- _What you are asked to do_
Filter by the string "response": return the lines of the material that contain it.

- _Provided material_
# negative regulation of axon regeneration

Organism: Rattus norvegicus
Source: Gene Ontology annotations
Aspect: biological process
Evidence codes: IEA electronic annotation; IMP mutant phenotype; ISO sequence orthology; ISS sequence or structural similarity

Any process that stops, prevents, or reduces the frequency, rate or extent of axon regeneration.

Genes annotated directly (13):
- Xylt1 (xylosyltransferase 1): involved in, IMP PMID:18765417
- Neo1 (neogenin 1): acts upstream of or within, ISO
- Trpv1 (transient receptor potential cation channel, subfamily V, member 1): involved in, IMP PMID:29768956
- Inpp5f (inositol polyphosphate-5-phosphatase F): involved in, IEA; ISO
- Ptprs (protein tyrosine phosphatase, receptor type, S): involved in, ISS; ISO
- Kremen1 (kringle containing transmembrane protein 1): involved in, ISO
- Rgma (repulsive guidance molecule BMP co-receptor a): involved in, IMP PMID:16585268
- Rtn4r (reticulon 4 receptor): involved in, ISS; ISO
- Pten (phosphatase and tensin homolog): involved in, ISO
- Epha4 (Eph receptor A4): involved in, IMP PMID:17970742; ISS; ISO
- Lrig2 (leucine-rich repeats and immunoglobulin-like domains 2): acts upstream of or within, ISO
- Fignl2 (fidgetin-like 2): involved in, IMP PMID:33872220; IEA; ISO
- Rtn4rl1 (reticulon 4 receptor-like 1): involved in, ISS; ISO

Shown not to apply (1):
- Epha4 : involved in, IMP PMID:17418490

Further genes annotated to more specific terms (5):
- Kiaa0319 (KIAA0319 homolog)
- Rtca (RNA 3'-terminal phosphate cyclase)
- Rtn4 (reticulon 4)
- Spp1 (secreted phosphoprotein 1)
- Tnr (tenascin R)

Identifier: GO:0048681
Synonyms: down regulation of axon regeneration; down-regulation of axon regeneration; downregulation of axon regeneration
Parent terms: is a negative regulation of response to external stimulus; is a regulation of axon regeneration; is a negative regulation of neuron projection regeneration; is a negative regulation of response to wounding
Regulates: negatively regulates axon regeneration
Child terms with annotated genes: negative regulation of collateral sprouting of intact axon in response to injury (1); negative regulation of sprouting of injured axon (3); negative regulation of optical nerve axon regeneration (1)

- _Expected answer_
Parent terms: is a negative regulation of response to external stimulus; is a regulation of axon regeneration; is a negative regulation of neuron projection regeneration; is a negative regulation of response to wounding
Child terms with annotated genes: negative regulation of collateral sprouting of intact axon in response to injury (1); negative regulation of sprouting of injured axon (3); negative regulation of optical nerve axon regeneration (1)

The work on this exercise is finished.